Nothing below is to be printed except the lines between the line holding "Subsystem: L-ascorbate biosynthesis" and the line holding "- 2-Oxobutanoate +", inclusive, each exactly as it appears.
──────── Data for this task
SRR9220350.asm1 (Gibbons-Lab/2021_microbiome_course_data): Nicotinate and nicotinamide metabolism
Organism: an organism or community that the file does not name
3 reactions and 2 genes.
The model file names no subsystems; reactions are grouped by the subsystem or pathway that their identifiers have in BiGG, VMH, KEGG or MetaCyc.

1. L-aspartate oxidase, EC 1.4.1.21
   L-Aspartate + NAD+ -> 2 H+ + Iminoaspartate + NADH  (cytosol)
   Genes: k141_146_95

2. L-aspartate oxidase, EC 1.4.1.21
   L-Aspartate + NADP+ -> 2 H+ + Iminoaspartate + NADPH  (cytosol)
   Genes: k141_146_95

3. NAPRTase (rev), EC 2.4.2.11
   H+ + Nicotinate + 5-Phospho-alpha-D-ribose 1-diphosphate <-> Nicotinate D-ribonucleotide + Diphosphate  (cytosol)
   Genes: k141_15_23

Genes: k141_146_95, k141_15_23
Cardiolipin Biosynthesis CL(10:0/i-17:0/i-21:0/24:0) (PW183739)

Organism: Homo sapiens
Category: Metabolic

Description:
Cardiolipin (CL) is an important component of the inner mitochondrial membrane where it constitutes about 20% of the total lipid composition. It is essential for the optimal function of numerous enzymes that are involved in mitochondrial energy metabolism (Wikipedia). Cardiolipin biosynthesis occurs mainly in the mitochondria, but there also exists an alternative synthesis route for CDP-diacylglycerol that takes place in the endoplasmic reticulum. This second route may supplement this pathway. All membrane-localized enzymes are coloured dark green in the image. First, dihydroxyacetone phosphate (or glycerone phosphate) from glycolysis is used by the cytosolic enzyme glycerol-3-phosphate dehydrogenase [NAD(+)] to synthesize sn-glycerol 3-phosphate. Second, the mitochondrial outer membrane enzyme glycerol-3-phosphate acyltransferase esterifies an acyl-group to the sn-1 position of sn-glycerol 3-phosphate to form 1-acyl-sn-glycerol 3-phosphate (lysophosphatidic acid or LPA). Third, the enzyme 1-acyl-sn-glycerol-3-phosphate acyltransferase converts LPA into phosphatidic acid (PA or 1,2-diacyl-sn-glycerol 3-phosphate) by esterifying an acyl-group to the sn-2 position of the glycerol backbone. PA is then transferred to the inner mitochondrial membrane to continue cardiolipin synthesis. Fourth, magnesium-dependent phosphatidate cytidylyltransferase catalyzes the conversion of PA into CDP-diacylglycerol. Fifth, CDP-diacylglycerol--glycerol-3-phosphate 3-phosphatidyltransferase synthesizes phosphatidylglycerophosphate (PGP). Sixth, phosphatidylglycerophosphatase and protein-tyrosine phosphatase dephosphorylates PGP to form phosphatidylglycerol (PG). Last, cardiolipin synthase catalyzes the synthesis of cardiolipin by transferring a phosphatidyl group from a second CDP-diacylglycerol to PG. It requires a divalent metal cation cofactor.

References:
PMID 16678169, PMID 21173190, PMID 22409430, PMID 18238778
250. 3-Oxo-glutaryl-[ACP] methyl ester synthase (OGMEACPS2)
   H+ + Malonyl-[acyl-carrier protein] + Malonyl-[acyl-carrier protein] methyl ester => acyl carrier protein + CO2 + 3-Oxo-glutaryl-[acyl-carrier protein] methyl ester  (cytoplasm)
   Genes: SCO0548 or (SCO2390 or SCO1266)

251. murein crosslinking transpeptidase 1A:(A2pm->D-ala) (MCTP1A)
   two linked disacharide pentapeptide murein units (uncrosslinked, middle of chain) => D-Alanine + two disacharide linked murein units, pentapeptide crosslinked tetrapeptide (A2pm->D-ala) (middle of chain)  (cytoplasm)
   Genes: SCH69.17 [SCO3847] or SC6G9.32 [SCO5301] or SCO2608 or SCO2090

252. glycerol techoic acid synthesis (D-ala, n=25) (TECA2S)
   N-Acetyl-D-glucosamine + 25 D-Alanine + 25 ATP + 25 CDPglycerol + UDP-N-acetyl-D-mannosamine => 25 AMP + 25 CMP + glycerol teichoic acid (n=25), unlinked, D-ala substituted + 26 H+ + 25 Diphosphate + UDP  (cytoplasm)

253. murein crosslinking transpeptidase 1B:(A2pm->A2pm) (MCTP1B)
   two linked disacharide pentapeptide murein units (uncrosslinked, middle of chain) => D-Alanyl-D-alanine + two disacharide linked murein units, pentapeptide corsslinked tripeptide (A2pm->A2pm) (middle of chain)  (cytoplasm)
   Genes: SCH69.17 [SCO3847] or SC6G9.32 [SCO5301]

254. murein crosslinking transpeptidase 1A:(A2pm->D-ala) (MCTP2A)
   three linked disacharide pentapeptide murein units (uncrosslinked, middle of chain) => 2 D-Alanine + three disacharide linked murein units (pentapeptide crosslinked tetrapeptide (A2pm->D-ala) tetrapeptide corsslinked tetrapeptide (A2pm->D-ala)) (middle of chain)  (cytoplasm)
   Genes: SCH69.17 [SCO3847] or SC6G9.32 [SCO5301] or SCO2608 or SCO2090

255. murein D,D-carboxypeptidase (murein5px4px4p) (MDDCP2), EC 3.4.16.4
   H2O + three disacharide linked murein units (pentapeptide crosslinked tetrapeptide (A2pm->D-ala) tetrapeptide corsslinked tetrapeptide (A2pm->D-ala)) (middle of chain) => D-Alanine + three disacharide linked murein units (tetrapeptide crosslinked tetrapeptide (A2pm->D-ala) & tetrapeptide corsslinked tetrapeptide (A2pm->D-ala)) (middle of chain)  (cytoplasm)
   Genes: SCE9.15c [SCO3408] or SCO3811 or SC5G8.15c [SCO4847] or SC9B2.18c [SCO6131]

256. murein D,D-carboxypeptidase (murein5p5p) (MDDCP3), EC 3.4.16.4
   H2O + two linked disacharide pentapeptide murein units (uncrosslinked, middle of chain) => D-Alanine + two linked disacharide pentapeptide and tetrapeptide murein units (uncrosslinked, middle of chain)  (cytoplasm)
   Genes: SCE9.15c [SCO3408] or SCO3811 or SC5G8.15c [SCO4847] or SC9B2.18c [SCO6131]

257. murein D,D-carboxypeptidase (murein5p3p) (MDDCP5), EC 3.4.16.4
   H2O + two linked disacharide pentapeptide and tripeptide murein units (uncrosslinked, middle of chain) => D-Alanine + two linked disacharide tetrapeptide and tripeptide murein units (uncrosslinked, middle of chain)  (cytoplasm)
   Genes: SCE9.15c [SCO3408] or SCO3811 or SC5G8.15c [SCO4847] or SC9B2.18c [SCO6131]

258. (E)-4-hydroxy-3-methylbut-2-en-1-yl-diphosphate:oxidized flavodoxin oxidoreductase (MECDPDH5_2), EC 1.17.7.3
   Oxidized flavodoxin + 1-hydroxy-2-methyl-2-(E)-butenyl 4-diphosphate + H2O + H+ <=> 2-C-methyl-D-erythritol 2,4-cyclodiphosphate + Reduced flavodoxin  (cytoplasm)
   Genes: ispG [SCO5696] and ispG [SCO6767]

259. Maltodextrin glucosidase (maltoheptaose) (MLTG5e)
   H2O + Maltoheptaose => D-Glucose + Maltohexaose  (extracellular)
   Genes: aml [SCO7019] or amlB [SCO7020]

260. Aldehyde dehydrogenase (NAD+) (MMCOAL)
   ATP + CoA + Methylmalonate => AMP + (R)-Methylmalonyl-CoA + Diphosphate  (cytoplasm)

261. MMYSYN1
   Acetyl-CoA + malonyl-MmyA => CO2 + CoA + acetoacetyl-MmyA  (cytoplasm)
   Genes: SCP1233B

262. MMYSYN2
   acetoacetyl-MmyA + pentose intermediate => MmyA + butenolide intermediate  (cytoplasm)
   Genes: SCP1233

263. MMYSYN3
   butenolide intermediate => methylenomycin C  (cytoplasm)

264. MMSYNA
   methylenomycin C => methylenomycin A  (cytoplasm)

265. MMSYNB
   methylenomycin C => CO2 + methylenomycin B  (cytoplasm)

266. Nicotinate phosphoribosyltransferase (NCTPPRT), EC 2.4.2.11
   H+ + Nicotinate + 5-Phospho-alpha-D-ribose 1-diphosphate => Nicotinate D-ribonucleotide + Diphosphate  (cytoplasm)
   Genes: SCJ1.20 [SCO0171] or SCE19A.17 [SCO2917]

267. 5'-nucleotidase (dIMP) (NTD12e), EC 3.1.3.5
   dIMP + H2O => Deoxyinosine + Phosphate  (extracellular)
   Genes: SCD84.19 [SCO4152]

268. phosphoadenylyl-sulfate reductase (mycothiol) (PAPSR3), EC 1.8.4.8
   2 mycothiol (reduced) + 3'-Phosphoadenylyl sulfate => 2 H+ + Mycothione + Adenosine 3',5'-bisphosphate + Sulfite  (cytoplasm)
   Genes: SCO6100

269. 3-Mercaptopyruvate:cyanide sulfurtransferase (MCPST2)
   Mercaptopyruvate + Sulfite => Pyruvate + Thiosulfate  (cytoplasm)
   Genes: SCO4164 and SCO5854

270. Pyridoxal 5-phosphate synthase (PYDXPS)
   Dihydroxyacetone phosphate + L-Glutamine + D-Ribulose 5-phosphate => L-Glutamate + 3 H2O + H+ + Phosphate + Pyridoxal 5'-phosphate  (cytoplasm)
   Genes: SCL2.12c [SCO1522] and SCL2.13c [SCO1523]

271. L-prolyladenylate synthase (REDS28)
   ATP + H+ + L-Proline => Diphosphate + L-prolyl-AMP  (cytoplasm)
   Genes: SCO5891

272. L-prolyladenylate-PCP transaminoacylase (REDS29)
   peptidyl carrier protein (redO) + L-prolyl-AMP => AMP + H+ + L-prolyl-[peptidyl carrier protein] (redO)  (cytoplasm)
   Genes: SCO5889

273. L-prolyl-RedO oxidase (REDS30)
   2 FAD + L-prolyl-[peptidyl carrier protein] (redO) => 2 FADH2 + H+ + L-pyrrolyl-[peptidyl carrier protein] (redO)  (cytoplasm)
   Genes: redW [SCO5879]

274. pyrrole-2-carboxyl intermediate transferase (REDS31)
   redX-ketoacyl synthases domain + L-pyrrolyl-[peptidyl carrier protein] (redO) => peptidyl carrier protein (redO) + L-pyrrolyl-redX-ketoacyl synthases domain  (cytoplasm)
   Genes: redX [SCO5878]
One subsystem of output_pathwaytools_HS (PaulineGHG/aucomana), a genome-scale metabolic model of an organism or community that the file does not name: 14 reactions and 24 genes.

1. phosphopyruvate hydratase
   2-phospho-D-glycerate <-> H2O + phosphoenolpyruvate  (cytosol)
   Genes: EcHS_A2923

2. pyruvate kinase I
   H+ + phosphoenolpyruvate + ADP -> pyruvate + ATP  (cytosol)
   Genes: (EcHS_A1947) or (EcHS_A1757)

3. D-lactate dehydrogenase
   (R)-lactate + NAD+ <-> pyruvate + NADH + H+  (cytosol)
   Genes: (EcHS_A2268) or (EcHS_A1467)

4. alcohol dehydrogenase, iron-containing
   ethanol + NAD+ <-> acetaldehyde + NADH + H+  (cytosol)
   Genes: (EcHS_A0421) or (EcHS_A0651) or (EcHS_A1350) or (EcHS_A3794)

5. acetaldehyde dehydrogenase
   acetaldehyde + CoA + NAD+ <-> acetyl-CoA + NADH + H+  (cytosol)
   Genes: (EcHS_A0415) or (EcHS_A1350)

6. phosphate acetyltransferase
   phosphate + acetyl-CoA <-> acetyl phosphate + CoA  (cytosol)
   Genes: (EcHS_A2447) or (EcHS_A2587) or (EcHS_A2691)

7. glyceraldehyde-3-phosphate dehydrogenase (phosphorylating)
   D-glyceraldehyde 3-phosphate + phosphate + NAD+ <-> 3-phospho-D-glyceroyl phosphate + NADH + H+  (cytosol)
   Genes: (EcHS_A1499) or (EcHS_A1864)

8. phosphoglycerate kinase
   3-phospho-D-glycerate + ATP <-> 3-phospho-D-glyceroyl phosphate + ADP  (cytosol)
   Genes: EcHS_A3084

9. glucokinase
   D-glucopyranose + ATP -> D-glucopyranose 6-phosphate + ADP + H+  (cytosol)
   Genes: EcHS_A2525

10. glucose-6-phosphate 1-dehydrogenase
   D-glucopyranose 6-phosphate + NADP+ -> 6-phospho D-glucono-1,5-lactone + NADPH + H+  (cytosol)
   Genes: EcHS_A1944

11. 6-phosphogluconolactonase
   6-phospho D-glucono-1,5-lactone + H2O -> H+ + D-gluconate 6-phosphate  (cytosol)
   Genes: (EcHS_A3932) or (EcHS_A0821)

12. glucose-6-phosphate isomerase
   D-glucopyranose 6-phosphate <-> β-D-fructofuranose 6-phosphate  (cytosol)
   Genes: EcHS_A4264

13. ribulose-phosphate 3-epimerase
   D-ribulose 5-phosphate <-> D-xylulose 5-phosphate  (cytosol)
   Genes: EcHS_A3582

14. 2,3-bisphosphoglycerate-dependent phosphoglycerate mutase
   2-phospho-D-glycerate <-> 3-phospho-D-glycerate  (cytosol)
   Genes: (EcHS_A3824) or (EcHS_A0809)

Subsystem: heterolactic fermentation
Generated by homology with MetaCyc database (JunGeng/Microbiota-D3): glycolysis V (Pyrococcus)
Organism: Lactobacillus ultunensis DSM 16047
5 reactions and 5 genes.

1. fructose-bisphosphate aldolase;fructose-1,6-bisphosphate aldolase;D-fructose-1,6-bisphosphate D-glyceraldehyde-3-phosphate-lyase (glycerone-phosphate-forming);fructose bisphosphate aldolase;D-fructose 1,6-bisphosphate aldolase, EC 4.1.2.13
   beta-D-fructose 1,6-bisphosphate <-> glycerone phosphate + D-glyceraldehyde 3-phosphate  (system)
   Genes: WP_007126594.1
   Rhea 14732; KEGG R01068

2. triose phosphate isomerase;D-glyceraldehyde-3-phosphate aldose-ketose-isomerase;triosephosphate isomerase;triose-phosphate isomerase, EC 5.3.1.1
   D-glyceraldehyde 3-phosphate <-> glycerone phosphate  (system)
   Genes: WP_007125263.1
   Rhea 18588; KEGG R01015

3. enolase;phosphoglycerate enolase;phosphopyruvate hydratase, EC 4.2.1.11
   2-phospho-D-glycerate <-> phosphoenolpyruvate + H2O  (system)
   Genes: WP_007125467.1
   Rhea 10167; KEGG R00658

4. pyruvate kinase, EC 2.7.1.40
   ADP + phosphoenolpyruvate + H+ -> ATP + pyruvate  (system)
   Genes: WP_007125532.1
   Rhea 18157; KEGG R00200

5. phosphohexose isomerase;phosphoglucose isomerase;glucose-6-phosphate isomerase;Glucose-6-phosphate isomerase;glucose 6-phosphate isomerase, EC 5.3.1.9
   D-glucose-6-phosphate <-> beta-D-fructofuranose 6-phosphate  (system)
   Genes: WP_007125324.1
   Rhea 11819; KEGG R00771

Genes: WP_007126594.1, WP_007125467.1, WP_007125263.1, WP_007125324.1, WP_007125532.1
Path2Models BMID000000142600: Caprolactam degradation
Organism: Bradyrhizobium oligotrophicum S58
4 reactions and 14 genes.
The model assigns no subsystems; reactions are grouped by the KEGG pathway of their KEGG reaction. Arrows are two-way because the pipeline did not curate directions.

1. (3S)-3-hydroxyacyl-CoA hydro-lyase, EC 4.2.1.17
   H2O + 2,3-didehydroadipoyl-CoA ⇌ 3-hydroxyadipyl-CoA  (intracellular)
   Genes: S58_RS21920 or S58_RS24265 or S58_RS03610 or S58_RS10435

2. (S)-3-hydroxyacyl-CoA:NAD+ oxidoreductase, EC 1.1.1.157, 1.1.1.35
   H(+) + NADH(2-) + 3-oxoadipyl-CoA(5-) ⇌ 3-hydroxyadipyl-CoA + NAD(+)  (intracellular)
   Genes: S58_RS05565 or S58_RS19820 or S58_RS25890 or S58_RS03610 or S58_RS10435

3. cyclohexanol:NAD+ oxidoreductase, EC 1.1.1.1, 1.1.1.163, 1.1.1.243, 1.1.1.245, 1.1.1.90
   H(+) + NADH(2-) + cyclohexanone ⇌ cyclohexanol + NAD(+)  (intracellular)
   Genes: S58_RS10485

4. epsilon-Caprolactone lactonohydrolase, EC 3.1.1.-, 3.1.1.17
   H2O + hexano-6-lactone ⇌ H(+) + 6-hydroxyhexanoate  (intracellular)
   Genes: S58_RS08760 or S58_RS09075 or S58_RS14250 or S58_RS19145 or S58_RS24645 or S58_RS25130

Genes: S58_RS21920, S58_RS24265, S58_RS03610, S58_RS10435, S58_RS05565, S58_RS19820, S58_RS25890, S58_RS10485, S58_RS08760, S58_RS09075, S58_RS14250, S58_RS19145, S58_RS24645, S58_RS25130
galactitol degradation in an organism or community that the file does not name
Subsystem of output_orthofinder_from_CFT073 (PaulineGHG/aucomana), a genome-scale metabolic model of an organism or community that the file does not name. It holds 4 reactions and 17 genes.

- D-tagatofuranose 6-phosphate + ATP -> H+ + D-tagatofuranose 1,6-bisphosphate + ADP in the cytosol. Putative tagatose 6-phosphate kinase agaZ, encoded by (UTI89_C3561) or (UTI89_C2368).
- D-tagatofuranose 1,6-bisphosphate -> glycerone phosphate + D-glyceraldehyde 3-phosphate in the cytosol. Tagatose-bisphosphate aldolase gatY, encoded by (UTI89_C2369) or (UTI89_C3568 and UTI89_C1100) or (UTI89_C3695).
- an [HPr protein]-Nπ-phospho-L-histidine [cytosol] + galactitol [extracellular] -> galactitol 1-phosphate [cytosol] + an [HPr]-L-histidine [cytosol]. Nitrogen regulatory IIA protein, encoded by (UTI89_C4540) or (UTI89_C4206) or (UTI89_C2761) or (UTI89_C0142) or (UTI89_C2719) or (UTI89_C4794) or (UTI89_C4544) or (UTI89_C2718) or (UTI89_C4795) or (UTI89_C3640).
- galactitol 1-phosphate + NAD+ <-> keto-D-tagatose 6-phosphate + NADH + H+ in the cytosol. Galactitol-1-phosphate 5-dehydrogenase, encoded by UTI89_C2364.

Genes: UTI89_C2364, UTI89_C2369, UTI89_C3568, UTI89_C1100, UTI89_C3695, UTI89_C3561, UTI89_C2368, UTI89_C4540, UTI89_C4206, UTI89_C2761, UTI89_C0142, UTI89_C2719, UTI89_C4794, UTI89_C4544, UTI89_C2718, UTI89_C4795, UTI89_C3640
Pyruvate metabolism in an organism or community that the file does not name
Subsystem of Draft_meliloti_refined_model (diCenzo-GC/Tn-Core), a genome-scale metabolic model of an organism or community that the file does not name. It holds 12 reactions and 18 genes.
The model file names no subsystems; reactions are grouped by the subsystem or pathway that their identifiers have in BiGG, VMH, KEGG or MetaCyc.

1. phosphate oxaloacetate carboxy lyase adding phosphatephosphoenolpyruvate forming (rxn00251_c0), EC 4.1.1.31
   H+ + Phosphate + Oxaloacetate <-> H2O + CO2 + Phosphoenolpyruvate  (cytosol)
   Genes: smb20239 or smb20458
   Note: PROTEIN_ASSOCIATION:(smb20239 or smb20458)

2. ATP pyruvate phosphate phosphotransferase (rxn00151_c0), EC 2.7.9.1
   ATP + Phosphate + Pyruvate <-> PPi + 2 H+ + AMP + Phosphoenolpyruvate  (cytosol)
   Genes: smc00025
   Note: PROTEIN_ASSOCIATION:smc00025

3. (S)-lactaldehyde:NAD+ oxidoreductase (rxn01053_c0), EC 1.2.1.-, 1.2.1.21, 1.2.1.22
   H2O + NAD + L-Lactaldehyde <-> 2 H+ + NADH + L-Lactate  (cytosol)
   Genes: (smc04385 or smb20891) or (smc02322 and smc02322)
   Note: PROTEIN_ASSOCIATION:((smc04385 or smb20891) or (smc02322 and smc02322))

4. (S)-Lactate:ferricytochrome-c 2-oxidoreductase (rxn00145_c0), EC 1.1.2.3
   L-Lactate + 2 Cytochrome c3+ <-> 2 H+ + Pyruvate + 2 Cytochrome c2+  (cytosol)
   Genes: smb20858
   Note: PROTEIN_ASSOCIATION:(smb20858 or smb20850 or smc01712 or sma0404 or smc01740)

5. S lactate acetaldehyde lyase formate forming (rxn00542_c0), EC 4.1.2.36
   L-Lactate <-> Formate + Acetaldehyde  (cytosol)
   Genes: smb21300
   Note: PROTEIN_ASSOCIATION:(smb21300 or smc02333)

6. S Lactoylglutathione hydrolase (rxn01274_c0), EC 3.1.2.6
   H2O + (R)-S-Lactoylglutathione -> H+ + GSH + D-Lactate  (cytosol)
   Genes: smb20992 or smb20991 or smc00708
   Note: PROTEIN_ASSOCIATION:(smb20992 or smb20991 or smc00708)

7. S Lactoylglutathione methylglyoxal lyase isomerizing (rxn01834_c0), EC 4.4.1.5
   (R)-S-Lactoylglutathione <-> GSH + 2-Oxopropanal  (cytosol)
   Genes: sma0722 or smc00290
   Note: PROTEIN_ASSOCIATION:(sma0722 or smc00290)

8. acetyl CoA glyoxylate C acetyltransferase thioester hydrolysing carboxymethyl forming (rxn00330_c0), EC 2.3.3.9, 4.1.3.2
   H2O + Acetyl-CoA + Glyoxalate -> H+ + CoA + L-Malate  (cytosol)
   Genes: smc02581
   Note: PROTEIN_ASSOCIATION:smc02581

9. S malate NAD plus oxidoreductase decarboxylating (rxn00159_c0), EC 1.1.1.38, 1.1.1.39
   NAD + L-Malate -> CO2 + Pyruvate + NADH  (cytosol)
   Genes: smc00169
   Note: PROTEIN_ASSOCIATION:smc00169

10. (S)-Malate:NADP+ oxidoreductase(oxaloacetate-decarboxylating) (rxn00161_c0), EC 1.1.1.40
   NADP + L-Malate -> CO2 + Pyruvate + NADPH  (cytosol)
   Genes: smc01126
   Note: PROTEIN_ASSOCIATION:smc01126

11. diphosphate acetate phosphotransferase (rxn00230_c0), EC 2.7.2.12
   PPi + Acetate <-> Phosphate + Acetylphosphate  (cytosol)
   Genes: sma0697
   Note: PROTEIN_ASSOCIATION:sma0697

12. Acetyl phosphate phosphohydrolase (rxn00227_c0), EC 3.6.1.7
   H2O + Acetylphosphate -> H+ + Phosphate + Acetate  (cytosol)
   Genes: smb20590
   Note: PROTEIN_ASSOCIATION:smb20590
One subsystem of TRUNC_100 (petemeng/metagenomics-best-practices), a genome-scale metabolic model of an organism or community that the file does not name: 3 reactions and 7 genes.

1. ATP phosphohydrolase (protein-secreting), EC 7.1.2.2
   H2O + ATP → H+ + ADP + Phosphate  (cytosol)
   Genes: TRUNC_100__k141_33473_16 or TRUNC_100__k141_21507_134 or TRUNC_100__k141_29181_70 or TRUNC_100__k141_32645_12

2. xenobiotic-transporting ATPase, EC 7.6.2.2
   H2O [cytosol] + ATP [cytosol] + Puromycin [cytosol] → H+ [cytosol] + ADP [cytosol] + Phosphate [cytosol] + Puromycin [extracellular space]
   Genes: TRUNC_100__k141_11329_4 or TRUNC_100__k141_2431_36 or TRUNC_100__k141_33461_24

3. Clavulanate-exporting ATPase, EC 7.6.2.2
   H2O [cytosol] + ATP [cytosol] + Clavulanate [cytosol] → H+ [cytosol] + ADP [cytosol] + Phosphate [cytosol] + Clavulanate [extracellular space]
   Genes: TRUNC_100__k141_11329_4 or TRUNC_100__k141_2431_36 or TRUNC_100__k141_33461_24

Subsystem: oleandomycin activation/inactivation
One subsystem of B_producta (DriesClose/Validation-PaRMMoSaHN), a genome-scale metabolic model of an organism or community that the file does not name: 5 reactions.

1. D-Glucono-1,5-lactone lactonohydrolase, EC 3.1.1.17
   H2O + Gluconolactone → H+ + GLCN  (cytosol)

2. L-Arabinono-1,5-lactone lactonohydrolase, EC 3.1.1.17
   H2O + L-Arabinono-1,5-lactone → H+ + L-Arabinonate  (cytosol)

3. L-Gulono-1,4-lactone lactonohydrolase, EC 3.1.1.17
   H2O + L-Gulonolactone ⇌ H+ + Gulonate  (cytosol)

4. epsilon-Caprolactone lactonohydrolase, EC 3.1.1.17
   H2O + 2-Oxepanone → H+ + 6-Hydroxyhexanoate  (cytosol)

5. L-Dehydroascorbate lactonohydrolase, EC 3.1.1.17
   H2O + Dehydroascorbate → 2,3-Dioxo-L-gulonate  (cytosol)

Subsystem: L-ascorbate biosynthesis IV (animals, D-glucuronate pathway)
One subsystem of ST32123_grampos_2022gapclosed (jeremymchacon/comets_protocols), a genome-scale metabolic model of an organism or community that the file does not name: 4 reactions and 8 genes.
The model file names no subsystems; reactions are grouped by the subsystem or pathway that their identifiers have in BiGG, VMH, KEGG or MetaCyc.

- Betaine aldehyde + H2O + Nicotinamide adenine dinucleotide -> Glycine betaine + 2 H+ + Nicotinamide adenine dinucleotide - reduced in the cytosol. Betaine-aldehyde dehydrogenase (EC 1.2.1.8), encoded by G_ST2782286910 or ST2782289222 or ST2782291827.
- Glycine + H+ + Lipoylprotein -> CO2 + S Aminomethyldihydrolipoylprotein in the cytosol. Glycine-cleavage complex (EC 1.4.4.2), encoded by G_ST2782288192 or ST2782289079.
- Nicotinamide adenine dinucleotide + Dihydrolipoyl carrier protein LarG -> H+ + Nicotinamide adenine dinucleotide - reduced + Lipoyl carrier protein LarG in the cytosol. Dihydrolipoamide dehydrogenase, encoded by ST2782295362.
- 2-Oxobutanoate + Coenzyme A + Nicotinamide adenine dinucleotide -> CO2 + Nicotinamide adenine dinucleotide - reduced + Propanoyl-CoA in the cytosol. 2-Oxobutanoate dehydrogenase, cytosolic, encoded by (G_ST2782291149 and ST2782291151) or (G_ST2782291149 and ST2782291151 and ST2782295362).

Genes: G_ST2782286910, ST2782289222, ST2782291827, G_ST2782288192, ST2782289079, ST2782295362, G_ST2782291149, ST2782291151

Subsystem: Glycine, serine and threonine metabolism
────────────────
- Reply to the exercise -
Subsystem: L-ascorbate biosynthesis IV (animals, D-glucuronate pathway)
One subsystem of ST32123_grampos_2022gapclosed (jeremymchacon/comets_protocols), a genome-scale metabolic model of an organism or community that the file does not name: 4 reactions and 8 genes.
The model file names no subsystems; reactions are grouped by the subsystem or pathway that their identifiers have in BiGG, VMH, KEGG or MetaCyc.

- Betaine aldehyde + H2O + Nicotinamide adenine dinucleotide -> Glycine betaine + 2 H+ + Nicotinamide adenine dinucleotide - reduced in the cytosol. Betaine-aldehyde dehydrogenase (EC 1.2.1.8), encoded by G_ST2782286910 or ST2782289222 or ST2782291827.
- Glycine + H+ + Lipoylprotein -> CO2 + S Aminomethyldihydrolipoylprotein in the cytosol. Glycine-cleavage complex (EC 1.4.4.2), encoded by G_ST2782288192 or ST2782289079.
- Nicotinamide adenine dinucleotide + Dihydrolipoyl carrier protein LarG -> H+ + Nicotinamide adenine dinucleotide - reduced + Lipoyl carrier protein LarG in the cytosol. Dihydrolipoamide dehydrogenase, encoded by ST2782295362.
- 2-Oxobutanoate + Coenzyme A + Nicotinamide adenine dinucleotide -> CO2 + Nicotinamide adenine dinucleotide - reduced + Propanoyl-CoA in the cytosol. 2-Oxobutanoate dehydrogenase, cytosolic, encoded by (G_ST2782291149 and ST2782291151) or (G_ST2782291149 and ST2782291151 and ST2782295362).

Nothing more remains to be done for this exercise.